National Intelligence Service Director Park Jie-won seen at the parliamentary audit of his agency on Nov. 3. Yonhap
National Intelligence Service Director Park Jie-won seen at the parliamentary audit of his agency on Nov. 3. Yonhap

South Korea’s National Intelligence Service chief Park Jie-won is in Japan to discuss bilateral issues with top officials, local media reported Monday.

According to reports, Park arrived in Japan on Monday to discuss outstanding issues, including the matter of Koreans forced to work for Japanese companies during Japan’s occupation of the country in the first half of the 20th century.

After the Korean Supreme Court sided with the victims, ruling that concerned Japanese firms were liable for damages, Seoul-Tokyo relations deteriorated rapidly with Japan imposing tougher export control regulations on Korea. This sparked an anti-Japan consumer campaign here, and some key industrial materials normally imported from Japan were replaced with locally developed alternatives.

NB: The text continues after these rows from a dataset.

AGORA2 Staphylococcus aureus M1556: Pyrimidine catabolism
Organism: Staphylococcus aureus M1556
10 reactions and 4 genes.

1. DCMP Deaminase, EC 3.5.4.12
   dCMP + H2O + H+ <=> dUMP + Ammonium  (cytosol)
   Genes: UEM_RS11385
   Rhea 22927; KEGG R01663; MetaNetX MNXR97185

2. 5-Nucleotidase (dUMP), EC 3.1.3.5, 3.1.3.89
   dUMP + H2O => Deoxyuridine + phosphate  (cytosol)
   Genes: UEM_RS17400
   Rhea 29358; KEGG R02102; MetaNetX MNXR102028

3. 5-Nucleotidase (UMP), EC 3.1.3.5
   H2O + UMP => phosphate + Uridine  (cytosol)
   Genes: UEM_RS17400
   Rhea 29362; KEGG R00963; MetaNetX MNXR102032

4. Pyrimidine-Nucleoside Phosphorylase (Uracil), EC 2.4.2.2, 2.4.2.3
   phosphate + Uridine <=> alpha-D-Ribose 1-phosphate + uracil  (cytosol)
   Genes: UEM_RS14445
   Rhea 24391; KEGG R01876; MetaNetX MNXR103377

5. pyrimidine nucleoside phosphorylase cytosine, EC 2.4.2.2
   cytosine + alpha-D-Ribose 1-phosphate <=> Cytidine + phosphate  (cytosol)
   Genes: UEM_RS14445
   MetaNetX MNXR4547

6. Cytidine Deaminase, EC 3.5.4.5
   Cytidine + H2O + H+ => Ammonium + Uridine  (cytosol)
   Genes: UEM_RS11240
   Rhea 16072; KEGG R01878; MetaNetX MNXR97039

7. 5-Nucleotidase (dCMP), EC 3.1.3.5, 3.1.3.89
   dCMP + H2O => Deoxycytidine + phosphate  (cytosol)
   Genes: UEM_RS17400
   Rhea 29366; KEGG R01664; MetaNetX MNXR102033

8. Deoxycytidine Deaminase, EC 3.5.4.5
   Deoxycytidine + H2O + H+ => Deoxyuridine + Ammonium  (cytosol)
   Genes: UEM_RS11240
   Rhea 13436; KEGG R02485; MetaNetX MNXR97207

9. 5-Nucleotidase (CMP), EC 3.1.3.5, 3.1.3.91
   CMP + H2O => Cytidine + phosphate  (cytosol)
   Genes: UEM_RS17400
   Rhea 29370; KEGG R00511; MetaNetX MNXR102034

10. 5-Nucleotidase (dTMP), EC 3.1.3.35, 3.1.3.5, 3.1.3.89
   dTMP + H2O => phosphate + Thymidine  (cytosol)
   Genes: UEM_RS17400
   Rhea 11083; KEGG R01569; MetaNetX MNXR102035
A KEGG organism pathway
Organism: Alteromonas marina (Prokaryotes > Bacteria > other Gammaproteobacteria > Alteromonas)
Only part of this genome's gene assignments is listed here.

## Reaction sequence 1
Step 1: D-Fructose 6-phosphate => D-Glucosamine 6-phosphate. L-Glutamine + D-Fructose 6-phosphate <=> L-Glutamate + D-Glucosamine 6-phosphate (R00768, EC 2.6.1.16). Catalysed by glutamine---fructose-6-phosphate transaminase (isomerizing): nagB-II (ACI7YQ_14245), glmS (ACI7YQ_18405).
Step 2: D-Glucosamine 6-phosphate => alpha-D-Glucosamine 1-phosphate. alpha-D-Glucosamine 1-phosphate <=> D-Glucosamine 6-phosphate (R02060, EC 5.4.2.10). Catalysed by phosphoglucosamine mutase: glmM (ACI7YQ_08840).
Step 3: alpha-D-Glucosamine 1-phosphate => N-Acetyl-alpha-D-glucosamine 1-phosphate. Acetyl-CoA + alpha-D-Glucosamine 1-phosphate <=> CoA + N-Acetyl-alpha-D-glucosamine 1-phosphate (R05332, EC 2.3.1.157). Catalysed by bifunctional UDP-N-acetylglucosamine pyrophosphorylase / glucosamine-1-phosphate N-acetyltransferase: glmU (ACI7YQ_18420).
Step 4: N-Acetyl-alpha-D-glucosamine 1-phosphate => UDP-N-acetyl-alpha-D-glucosamine. UTP + N-Acetyl-alpha-D-glucosamine 1-phosphate <=> Diphosphate + UDP-N-acetyl-alpha-D-glucosamine (R00416, EC 2.7.7.23). Catalysed by bifunctional UDP-N-acetylglucosamine pyrophosphorylase / glucosamine-1-phosphate N-acetyltransferase: glmU.
Step 5: UDP-N-acetyl-alpha-D-glucosamine => UDP-N-acetyl-3-(1-carboxyvinyl)-D-glucosamine. Phosphoenolpyruvate + UDP-N-acetyl-alpha-D-glucosamine <=> UDP-N-acetyl-3-(1-carboxyvinyl)-D-glucosamine + Orthophosphate (R00660, EC 2.5.1.7). Catalysed by UDP-N-acetylglucosamine 1-carboxyvinyltransferase: murA (ACI7YQ_03615).
Step 6: UDP-N-acetyl-3-(1-carboxyvinyl)-D-glucosamine => UDP-N-acetylmuramate. UDP-N-acetylmuramate + NAD+ <=> UDP-N-acetyl-3-(1-carboxyvinyl)-D-glucosamine + NADH + H+ (R03191, EC 1.3.1.98). Catalysed by UDP-N-acetylmuramate dehydrogenase: murB (ACI7YQ_16615). Alternatively: UDP-N-acetylmuramate + NADP+ <=> UDP-N-acetyl-3-(1-carboxyvinyl)-D-glucosamine + NADPH + H+ (R03192, EC 1.3.1.98). Catalysed by UDP-N-acetylmuramate dehydrogenase: murB.

## Reaction sequence 2
Step 1: D-Ribulose 5-phosphate => D-Arabinose 5-phosphate. D-Arabinose 5-phosphate <=> D-Ribulose 5-phosphate (R01530, EC 5.3.1.13). Catalysed by arabinose-5-phosphate isomerase: ACI7YQ_03575.
Step 2: D-Arabinose 5-phosphate => 3-Deoxy-D-manno-octulosonate 8-phosphate. 3-Deoxy-D-manno-octulosonate 8-phosphate + Orthophosphate <=> Phosphoenolpyruvate + D-Arabinose 5-phosphate + H2O (R03254, EC 2.5.1.55). Catalysed by 2-dehydro-3-deoxyphosphooctonate aldolase (KDO 8-P synthase): kdsA (ACI7YQ_07095).
Step 3: 3-Deoxy-D-manno-octulosonate 8-phosphate => 3-Deoxy-D-manno-octulosonate. 3-Deoxy-D-manno-octulosonate 8-phosphate + H2O <=> 3-Deoxy-D-manno-octulosonate + Orthophosphate (R03350, EC 3.1.3.45). Catalysed by 3-deoxy-D-manno-octulosonate 8-phosphate phosphatase (KDO 8-P phosphatase): kdsC (ACI7YQ_03570).
Step 4: 3-Deoxy-D-manno-octulosonate => CMP-3-deoxy-D-manno-octulosonate. CTP + 3-Deoxy-D-manno-octulosonate <=> Diphosphate + CMP-3-deoxy-D-manno-octulosonate (R03351, EC 2.7.7.38). Catalysed by 3-deoxy-manno-octulosonate cytidylyltransferase (CMP-KDO synthetase): kdsB (ACI7YQ_09175).

## Reaction sequence 3
Step 1: D-Glucose 1-phosphate => dTDP-glucose. dTTP + D-Glucose 1-phosphate <=> Diphosphate + dTDP-glucose (R02328, EC 2.7.7.24). Catalysed by glucose-1-phosphate thymidylyltransferase: rfbA (ACI7YQ_16705).
Step 2: dTDP-glucose => dTDP-4-oxo-6-deoxy-D-glucose. dTDP-glucose <=> dTDP-4-oxo-6-deoxy-D-glucose + H2O (R06513, EC 4.2.1.46). Catalysed by dTDP-glucose 4,6-dehydratase: rfbB (ACI7YQ_16690).
Step 3: dTDP-4-oxo-6-deoxy-D-glucose <=> dTDP-4-dehydro-beta-L-rhamnose (R06514, EC 5.1.3.13). Catalysed by dTDP-4-dehydrorhamnose 3,5-epimerase: ACI7YQ_04860, rfbC (ACI7YQ_16700).
Step 4: dTDP-4-dehydro-beta-L-rhamnose => dTDP-L-rhamnose. dTDP-L-rhamnose + NADP+ <=> dTDP-4-dehydro-beta-L-rhamnose + NADPH + H+ (R02777, EC 1.1.1.133). Catalysed by dTDP-4-dehydrorhamnose reductase: rfbD (ACI7YQ_16695).

## Reaction sequence 4
Step 1: alpha-D-Glucose => alpha-D-Glucose 6-phosphate. ATP + alpha-D-Glucose <=> ADP + alpha-D-Glucose 6-phosphate (R01786, EC 2.7.1.2). Catalysed by glucokinase: ACI7YQ_11550.
Step 2: alpha-D-Glucose 6-phosphate => D-Glucose 1-phosphate. D-Glucose 1-phosphate <=> alpha-D-Glucose 6-phosphate (R00959, EC 5.4.2.2). Catalysed by phosphoglucomutase: pgm (ACI7YQ_07165).
Step 3: D-Glucose 1-phosphate => UDP-glucose. UTP + D-Glucose 1-phosphate <=> Diphosphate + UDP-glucose (R00289, EC 2.7.7.9). Catalysed by UTP--glucose-1-phosphate uridylyltransferase: galU (ACI7YQ_04420).

## Reaction sequence 5
Step 1: alpha-D-Galactose => alpha-D-Galactose 1-phosphate. ATP + alpha-D-Galactose <=> ADP + alpha-D-Galactose 1-phosphate (R01092, EC 2.7.1.6). Catalysed by galactokinase: galK (ACI7YQ_01110).
Step 2: alpha-D-Galactose 1-phosphate => UDP-alpha-D-galactose. UDP-glucose + alpha-D-Galactose 1-phosphate <=> D-Glucose 1-phosphate + UDP-alpha-D-galactose (R00955, EC 2.7.7.12). Catalysed by UDPglucose--hexose-1-phosphate uridylyltransferase: ACI7YQ_01105.

## Reaction sequence 6
Step 1: GDP-mannose => GDP-4-dehydro-6-deoxy-D-mannose. GDP-mannose <=> GDP-4-dehydro-6-deoxy-D-mannose + H2O (R00888, EC 4.2.1.47). Catalysed by GDPmannose 4,6-dehydratase: gmd (ACI7YQ_16795).
Step 2: GDP-4-dehydro-6-deoxy-D-mannose => GDP-L-fucose. GDP-L-fucose + NADP+ <=> GDP-4-dehydro-6-deoxy-D-mannose + NADPH + H+ (R05692, EC 1.1.1.271). Catalysed by GDP-L-fucose synthase: ACI7YQ_16790.

## Reaction sequence 7
Step 1: UDP-glucose => UDP-glucuronate. UDP-glucose + H2O + 2 NAD+ <=> UDP-glucuronate + 2 NADH + 2 H+ (R00286, EC 1.1.1.22). Catalysed by UDPglucose 6-dehydrogenase: ACI7YQ_16680.
Step 2: UDP-glucuronate <=> UDP-D-galacturonate (R01385, EC 5.1.3.6). Catalysed by UDP-glucuronate 4-epimerase: ACI7YQ_13350.

## Reaction sequence 8
Step 1: Sedoheptulose 7-phosphate <=> D-glycero-beta-D-manno-Heptose 7-phosphate (R05645, EC 5.3.1.28). Catalysed by D-sedoheptulose 7-phosphate isomerase: ACI7YQ_14965.
Step 2: D-glycero-beta-D-manno-Heptose 7-phosphate => D-glycero-beta-D-manno-Heptose 1,7-bisphosphate. ATP + D-glycero-beta-D-manno-Heptose 7-phosphate <=> ADP + D-glycero-beta-D-manno-Heptose 1,7-bisphosphate (R05646, EC 2.7.1.167). Catalysed by D-beta-D-heptose 7-phosphate kinase / D-beta-D-heptose 1-phosphate adenosyltransferase: hldE (ACI7YQ_13585).
Step 3: D-glycero-beta-D-manno-Heptose 1,7-bisphosphate => D-glycero-beta-D-manno-Heptose 1-phosphate. D-glycero-beta-D-manno-Heptose 1,7-bisphosphate + H2O <=> D-glycero-beta-D-manno-Heptose 1-phosphate + Orthophosphate (R05647, EC 3.1.3.82). Catalysed by D-glycero-D-manno-heptose 1,7-bisphosphate phosphatase: ACI7YQ_09430.
Step 4: D-glycero-beta-D-manno-Heptose 1-phosphate => ADP-D-glycero-beta-D-manno-heptose. ATP + D-glycero-beta-D-manno-Heptose 1-phosphate <=> Diphosphate + ADP-D-glycero-beta-D-manno-heptose (R05644, EC 2.7.7.70). Catalysed by D-beta-D-heptose 7-phosphate kinase / D-beta-D-heptose 1-phosphate adenosyltransferase: hldE.
Step 5: ADP-D-glycero-beta-D-manno-heptose => ADP-L-glycero-beta-D-manno-heptose. Reaction R05176. No gene of this genome is placed on this step.

## Reaction sequence 9
Step 1: D-Fructose 6-phosphate <=> D-Mannose 6-phosphate. Reaction R00772. No gene of this genome is placed on this step.
Step 2: D-Mannose 6-phosphate <=> D-Mannose 1-phosphate (R01818, EC 5.4.2.8). Catalysed by phosphomannomutase: ACI7YQ_09220, ACI7YQ_16840.
Step 3: D-Mannose 1-phosphate => GDP-mannose. GTP + D-Mannose 1-phosphate <=> Diphosphate + GDP-mannose (R00885, EC 2.7.7.13). Catalysed by mannose-1-phosphate guanylyltransferase: ACI7YQ_16835.
Step 4: GDP-mannose => GDP-4-dehydro-6-deoxy-D-mannose. Reaction R00888 (gmd), as in step 1 of reaction sequence 6.
Step 5: GDP-4-dehydro-6-deoxy-D-mannose => GDP-4-amino-4,6-dideoxy-alpha-D-mannose. Reaction R10460. No gene of this genome is placed on this step.

## Reaction sequence 10
Step 1: Sedoheptulose 7-phosphate <=> D-glycero-alpha-D-manno-Heptose 7-phosphate (R09769, EC 5.3.1.28). Catalysed by D-sedoheptulose 7-phosphate isomerase: ACI7YQ_14965.
Step 2: D-glycero-alpha-D-manno-Heptose 7-phosphate => D-glycero-alpha-D-manno-Heptose 1,7-bisphosphate. Reaction R09770. No gene of this genome is placed on this step.
Step 3: D-glycero-alpha-D-manno-Heptose 1,7-bisphosphate => D-glycero-alpha-D-manno-Heptose 1-phosphate. D-glycero-alpha-D-manno-Heptose 1,7-bisphosphate + H2O <=> D-glycero-alpha-D-manno-Heptose 1-phosphate + Orthophosphate (R09771, EC 3.1.3.83). Catalysed by D-glycero-D-manno-heptose 1,7-bisphosphate phosphatase: ACI7YQ_09430.
Step 4: D-glycero-alpha-D-manno-Heptose 1-phosphate => GDP-D-glycero-alpha-D-manno-heptose. Reaction R09772. No gene of this genome is placed on this step.

## Reaction sequence 11
Step 1: D-Glucose 1-phosphate => CDP-glucose. CTP + D-Glucose 1-phosphate <=> Diphosphate + CDP-glucose (R00956, EC 2.7.7.33). Catalysed by glucose-1-phosphate cytidylyltransferase: rfbF (ACI7YQ_04850).
Step 2: CDP-glucose => CDP-4-dehydro-6-deoxy-D-glucose. CDP-glucose <=> CDP-4-dehydro-6-deoxy-D-glucose + H2O (R02426, EC 4.2.1.45). Catalysed by CDP-glucose 4,6-dehydratase: rfbG (ACI7YQ_04855).
Step 3: CDP-4-dehydro-6-deoxy-D-glucose => CDP-4-dehydro-3,6-dideoxy-D-glucose. Reaction R03391 or R03392. No gene of this genome is placed on this step.
Step 4: CDP-4-dehydro-3,6-dideoxy-D-glucose => CDP-abequose. Reaction R08711. No gene of this genome is placed on this step.

## Further reactions
UDP-N-acetyl-alpha-D-glucosamine => UDP-2-acetamido-2,6-dideoxy-beta-L-arabino-hexos-4-ulose. UDP-N-acetyl-alpha-D-glucosamine <=> UDP-2-acetamido-2,6-dideoxy-beta-L-arabino-hexos-4-ulose + H2O (R09697, EC 4.2.1.115). Catalysed by UDP-N-acetylglucosamine 4,6-dehydratase: pseB (ACI7YQ_04925).
Pseudaminic acid => CMP-pseudaminic acid. Pseudaminic acid + CTP <=> CMP-pseudaminic acid + Diphosphate (R09843, EC 2.7.7.81). Catalysed by pseudaminic acid cytidylyltransferase: pseF (ACI7YQ_04955).
1,6-Anhydro-N-acetyl-beta-muramate => N-Acetylmuramic acid 6-phosphate. ATP + 1,6-Anhydro-N-acetyl-beta-muramate + H2O <=> ADP + N-Acetylmuramic acid 6-phosphate (R12755, EC 2.7.1.170). Catalysed by anhydro-N-acetylmuramic acid kinase: ACI7YQ_15185.
UDP-glucose <=> UDP-alpha-D-galactose (R00291, EC 5.1.3.2). Catalysed by UDP-glucose 4-epimerase: galE (ACI7YQ_04365).
D-Glucose 1-phosphate => ADP-glucose. ATP + D-Glucose 1-phosphate <=> Diphosphate + ADP-glucose (R00948, EC 2.7.7.27). Catalysed by glucose-1-phosphate adenylyltransferase: glgC (ACI7YQ_07755).
alpha-D-Glucose 6-phosphate <=> D-Fructose 6-phosphate (R13199, EC 5.3.1.9). Catalysed by glucose-6-phosphate isomerase: pgi (ACI7YQ_14795).
D-Fructose => D-Fructose 6-phosphate. ATP + D-Fructose <=> ADP + D-Fructose 6-phosphate (R00760, EC 2.7.1.4). Catalysed by fructokinase: ACI7YQ_17725.

Name of this pathway: Biosynthesis of nucleotide sugars - Alteromonas marina
KEGG pathway amab01250
Class: Pathway map

## Modules complete in this genome
CMP-KDO biosynthesis, ribulose-5P => CMP-KDO (M00063)
UDP-Glc biosynthesis, Glc => UDP-Glc (M00549)
UDP-Gal biosynthesis, Gal => UDP-Gal (M00554)
dTDP-L-Rha biosynthesis, Glc-1P => dTDP-L-Rha (M00793)
UDP-GlcNAc biosynthesis, prokaryotes, Fru-6P => UDP-GlcNAc (M00909)
UDP-MurNAc biosynthesis, Fru-6P => UDP-MurNAc (M00995)
GDP-L-Fuc biosynthesis, GDP-Man => GDP-L-Fuc (M01016)
UDP-GlcA/GalA biosynthesis, UDP-Glc => UDP-GlcA => UDP-GalA (M00999)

Park is reportedly set to meet Toshihiro Nikai, secretary-general of Japan’s ruling Liberal Democratic Party, and Hiroaki Takizawa, the director of the Cabinet Intelligence and Research Office. Park is the highest-level government official to visit Japan since Prime Minister Yoshihide Suga took office earlier this year.

Park reportedly has a long-standing relationship with Nikai, who is said to have played a critical role in Suga rising to his current position. Park and Nikai worked together to increase tourism and flights between the two countries in 2000, when they respectively served as culture minister and transport minister.

In addition, members of the South Korea-Japan Parliamentarians’ Association are set to begin a three-day trip to Japan on Thursday. The delegates, led by ruling Democratic Party Rep. Kim Jin-pyo, are set to meet with their Japanese counterparts and hope to meet with Suga.